How can I use coordinates (x, y, z) to obtain matrixes that allow me to place these instances? because I haven’t found any other way of placing them other than with matrixes…
You can only use matrices. but making a matrix from a position is easy. It’s an identity matrix with components 12,13 and 14 set to the position x,y,z.
Good morning,
I’ve just looked at it, it’s not bad but for me it doesn’t change much…
I’ve thought about it a bit and I know that you can freeze all the meshes in a scene. But can you freeze only part of the mesh in the scene, because I have quite a few meshes that are dynamic depending on the modes selected, which poses a problem if I freeze…
and to return to this message, i’ve pushed the use which can indeed bring a significant gain but it doesn’t totally answer my request because i can’t do everything i can do with a classic instance. but the biggest problem is that once everything is added it’s just one mesh… and i’d like each mesh to have an independent bounding box…
Then keep track of it independently? I use Mesh.MergeMeshes for one large “level mesh”. I keep original bounding boxes in a data structure and can interact with original meshes via Havok.
Good morning,
I’m coming back here to put an end to the ticket. I’ve found a few things that have worked for me.

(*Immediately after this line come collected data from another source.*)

17. Oligo-cellulose (6) transport via ABC system
   ATP [cytosol] + H2O [cytosol] + Cellulose (n=6 repeating units) [extracellular space] -> ADP [cytosol] + H+ [cytosol] + Phosphate [cytosol] + Cellulose (n=6 repeating units) [cytosol]
   Genes: WP_073378402.1 and WP_073378404.1 and WP_073378407.1 and WP_073378409.1 and WP_073378411.1

18. Oligo-cellulose transport via ABC system
   ATP [cytosol] + H2O [cytosol] + Cellulose (n=4 repeating units) [extracellular space] -> ADP [cytosol] + H+ [cytosol] + Phosphate [cytosol] + Cellulose (n=4 repeating units) [cytosol]
   Genes: WP_073378402.1 and WP_073378404.1 and WP_073378407.1 and WP_073378409.1 and WP_073378411.1

19. Cellobiose transport via ATP transporter
   ATP [cytosol] + H2O [cytosol] + Cellobiose [extracellular space] -> ADP [cytosol] + H+ [cytosol] + Phosphate [cytosol] + Cellobiose [cytosol]
   Genes: WP_073378402.1 and WP_073378404.1 and WP_073378407.1 and WP_073378409.1 and WP_073378411.1

20. Choline transport via ABC system
   ATP [cytosol] + H2O [cytosol] + Choline [extracellular space] -> ADP [cytosol] + Choline [cytosol] + H+ [cytosol] + Phosphate [cytosol]
   Genes: WP_073383587.1 and WP_073383589.1 and WP_073383716.1 and WP_073383809.1

21. Citrate transport in via Ni complex
   Citrate [extracellular space] + H+ [extracellular space] + Nickel [extracellular space] -> Citrate [cytosol] + H+ [cytosol] + Nickel [cytosol]

22. L-carnitine transport via ABC system
   ATP [cytosol] + H2O [cytosol] + L-Carnitine [extracellular space] -> ADP [cytosol] + L-Carnitine [cytosol] + H+ [cytosol] + Phosphate [cytosol]
   Genes: WP_073383587.1 and WP_073383589.1 and WP_073383716.1 and WP_073383809.1

23. Diacetyl transport out via proton antiport
   H+ [extracellular space] + Diacetyl [cytosol] -> H+ [cytosol] + Diacetyl [extracellular space]

24. D-alanine transport via proton symport
   D-Alanine [extracellular space] + H+ [extracellular space] <-> D-Alanine [cytosol] + H+ [cytosol]
   Genes: WP_073375740.1 or WP_073379985.1 or WP_073381036.1

25. Dextrin transport in via proton symport
   H+ [extracellular space] + Dextrin [extracellular space] -> H+ [cytosol] + Dextrin [cytosol]

26. D-serine transport via proton symport
   H+ [extracellular space] + D-Serine [extracellular space] <-> H+ [cytosol] + D-Serine [cytosol]
   Genes: WP_073375740.1

27. 1-deoxy-d-xyluose transport
   1-deoxy-D-xylulose [extracellular space] <-> 1-deoxy-D-xylulose [periplasm]
   Genes: WP_073375914.1

28. Ethanolamine transport inout via proton symport
   Ethanolamine [extracellular space] + H+ [extracellular space] -> Ethanolamine [cytosol] + H+ [cytosol]
   Genes: WP_073378024.1

29. Ethanesulfonate transport via ABC system
   ATP [cytosol] + H2O [cytosol] + Ethanesulfonate [extracellular space] -> ADP [cytosol] + H+ [cytosol] + Phosphate [cytosol] + Ethanesulfonate [cytosol]
   Genes: WP_073377838.1 and WP_073377845.1 and WP_084737089.1

30. Iron (II) transport via ABC system
   ATP [cytosol] + H2O [cytosol] + Fe2+ [extracellular space] -> ADP [cytosol] + Fe2+ [cytosol] + H+ [cytosol] + Phosphate [cytosol]
   Genes: WP_073380028.1 and WP_084737360.1

31. Iron (III) transport via ABC system, EC 3.6.3.30
   ATP [cytosol] + H2O [cytosol] + Fe3+ [extracellular space] -> ADP [cytosol] + Fe3+ [cytosol] + H+ [cytosol] + Phosphate [cytosol]
   Genes: WP_073380028.1 and WP_084737360.1

32. Iron  III  dicitrate transport via ABC system
   ATP [cytosol] + H2O [cytosol] + 2 Citrate [extracellular space] + Fe3+ [extracellular space] -> ADP [cytosol] + 2 Citrate [cytosol] + Fe3+ [cytosol] + H+ [cytosol] + Phosphate [cytosol]
   Genes: WP_073375254.1 and WP_073375361.1 and WP_073382920.1

33. D-fructose transport in via proton symport (periplasm)
   D-Fructose [periplasm] + H+ [periplasm] -> D-Fructose [cytosol] + H+ [cytosol]
   Genes: WP_073373848.1

34. D-galacturonate transport via proton symport, reversible
   D-Galacturonate [extracellular space] + H+ [extracellular space] <-> D-Galacturonate [cytosol] + H+ [cytosol]
   Genes: WP_084737024.1

35. D-glucose transport via ABC system, EC 3.6.3.17
   ATP [cytosol] + H2O [cytosol] + D-Glucose [extracellular space] -> ADP [cytosol] + D-Glucose [cytosol] + H+ [cytosol] + Phosphate [cytosol]
   Genes: WP_073380455.1 and WP_073380511.1 and WP_073384363.1

36. D-gluconate transport via proton symport, reversible
   D-Gluconate [extracellular space] + H+ [extracellular space] <-> D-Gluconate [cytosol] + H+ [cytosol]
   Genes: WP_073378431.1 or WP_073380756.1 or WP_073382571.1

37. D-glucose transport via PEP:Pyr PTS
   Phosphoenolpyruvate [cytosol] + D-Glucose [extracellular space] -> D-Glucose 6-phosphate [cytosol] + Pyruvate [cytosol]
   Genes: WP_073384373.1 and WP_073384374.1

38. D-glucuronate transport via proton symport, reversible
   D-Glucuronate [extracellular space] + H+ [extracellular space] <-> D-Glucuronate [cytosol] + H+ [cytosol]
   Genes: WP_084737024.1

39. L-glutamine transport via ABC system, EC 3.6.3.21
   ATP [cytosol] + H2O [cytosol] + L-Glutamine [extracellular space] -> ADP [cytosol] + L-Glutamine [cytosol] + H+ [cytosol] + Phosphate [cytosol]
   Genes: (WP_073378357.1 and WP_073382688.1 and WP_084737032.1) or (WP_073375934.1 and WP_073375937.1 and WP_073375945.1 and WP_073380797.1)

40. L-glutamate transport via ABC system, EC 3.6.3.21
   ATP [cytosol] + H2O [cytosol] + L-Glutamate [extracellular space] -> ADP [cytosol] + L-Glutamate [cytosol] + H+ [cytosol] + Phosphate [cytosol]
   Genes: WP_073378353.1 and WP_084737097.1

41. L glutamate transport via proton symport  reversible
   L-Glutamate [extracellular space] + H+ [extracellular space] <-> L-Glutamate [cytosol] + H+ [cytosol]
   Genes: WP_073376879.1

42. Glucan transport via ATP transporter
   ATP [cytosol] + H2O [cytosol] + Beta-1,3/1,4-glucan (Barley, n=6, Glc beta1->3,4 Glc) [extracellular space] -> ADP [cytosol] + H+ [cytosol] + Phosphate [cytosol] + Beta-1,3/1,4-glucan (Barley, n=6, Glc beta1->3,4 Glc) [cytosol]

43. Glucan transport via ATP transporter
   ATP [cytosol] + H2O [cytosol] + Beta-1,3/1,4-glucan (Barley, n=4, Glc beta1->3,4 Glc) [extracellular space] -> ADP [cytosol] + H+ [cytosol] + Phosphate [cytosol] + Beta-1,3/1,4-glucan (Barley, n=4, Glc beta1->3,4 Glc) [cytosol]

44. Na+/glutamate symport
   L-Glutamate [extracellular space] + Sodium [extracellular space] -> L-Glutamate [cytosol] + Sodium [cytosol]
   Genes: WP_073376879.1

45. Glycine betaine transport via ABC system
   ATP [cytosol] + H2O [cytosol] + Glycine betaine [extracellular space] -> ADP [cytosol] + Glycine betaine [cytosol] + H+ [cytosol] + Phosphate [cytosol]
   Genes: WP_073383587.1 and WP_073383589.1 and WP_073383716.1 and WP_073383809.1

46. Glycine betaine transport via proton symport, reversible
   Glycine betaine [extracellular space] + H+ [extracellular space] <-> Glycine betaine [cytosol] + H+ [cytosol]
   Genes: WP_073378747.1 or WP_084737131.1

47. Sn-Glycerol 3-phosphate transport via ABC system, EC 3.6.3.20
   ATP [cytosol] + H2O [cytosol] + Glycerol 3-phosphate [extracellular space] -> ADP [cytosol] + Glycerol 3-phosphate [cytosol] + H+ [cytosol] + Phosphate [cytosol]
   Genes: WP_073379853.1 and WP_073379854.1 and WP_073379855.1

48. Glycogen transport in
   Glycogen [extracellular space] -> Glycogen [cytosol]

49. Glycerol transport via uniport (facilitated diffusion)
   Glycerol [extracellular space] -> Glycerol [cytosol]
   Genes: WP_073378419.1

50. Hexadecanoate transport via proton symport
   H+ [periplasm] + Hexadecanoate (n-C16:0) [periplasm] -> H+ [cytosol] + Hexadecanoate (n-C16:0) [cytosol]
   Genes: WP_073375491.1

51. Hexanesulfonate transport via ABC system
   ATP [cytosol] + H2O [cytosol] + Hexanesulfonate [extracellular space] -> ADP [cytosol] + H+ [cytosol] + Phosphate [cytosol] + Hexanesulfonate [cytosol]
   Genes: WP_073377838.1 and WP_073377845.1 and WP_084737089.1

52. Mercury transport
   Hg2+ [extracellular space] <-> Hg2+ [cytosol]
   Genes: WP_073380779.1

53. Inositol transport in via ABC transport
   ATP [cytosol] + H2O [cytosol] + Myo-Inositol [extracellular space] -> ADP [cytosol] + H+ [cytosol] + Myo-Inositol [cytosol] + Phosphate [cytosol]
   Genes: WP_073381509.1 and WP_073381511.1 and WP_084737332.1 and WP_084737668.1

54. Isethionate transport via ABC system
   ATP [cytosol] + H2O [cytosol] + Isethionate [extracellular space] -> ADP [cytosol] + H+ [cytosol] + Phosphate [cytosol] + Isethionate [cytosol]
   Genes: WP_073377838.1 and WP_073377845.1 and WP_084737089.1

55. Potassium ABC transporter, EC 3.6.3.12
   ATP [cytosol] + H2O [cytosol] + Potassium [extracellular space] -> ADP [cytosol] + H+ [cytosol] + Potassium [cytosol] + Phosphate [cytosol]
   Genes: WP_073379945.1 and WP_073379947.1 and WP_084737347.1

There’s still the ‘scene.freezeActiveMeshes()’ that I need to adapt for me, but it’s by far the best way to optimise a scene with a lot of mesh (or else I’ve missed a trick).
I’m still waiting, if you see the message, for a small example even though I’ve looked a bit more and have a little idea @Joe_Kerr.
Thank you for taking the time to help me.
Sincerely
Then returning to the general idea: There is a game level. A bunch of level geometry is loaded consisting of individual meshes. These meshes are all merged into one big level mesh (1 draw call). Each mesh has a bounding box you can get via mesh.getBoundingInfo().boundingBox. Before I merge the mesh (into the big “merged level mesh”) and dispose it, I clone the bounding box to retain the bounding box.
For interactivity I use Havok. Again, before merging the mesh, I create a physics shape from the mesh and use a TransformNode as the PhysicsBody parameter. This TransformNode acts as id to the original mesh (or rather my data structure that keeps all relevant infos about it [like bounding box]). N.B. Havok raycasts will return PhysicsBody.transformNode.
Obviously once all meshes are merged, they are gone. But I keep the vertex ranges of the now disposed former meshes within the big merged mesh. So I can delete “meshes” in the merged mesh. This could be expanded to allow any kind of transformation if you re-load the former mesh: a) hide vertex range in merged mesh, b) transform re-loaded mesh c) sync vertex range d) show vertex range e) hide/delete re-loaded mesh (sth like that)
Anyway, this is how it works for me. Not sure if you can adapt it to your case.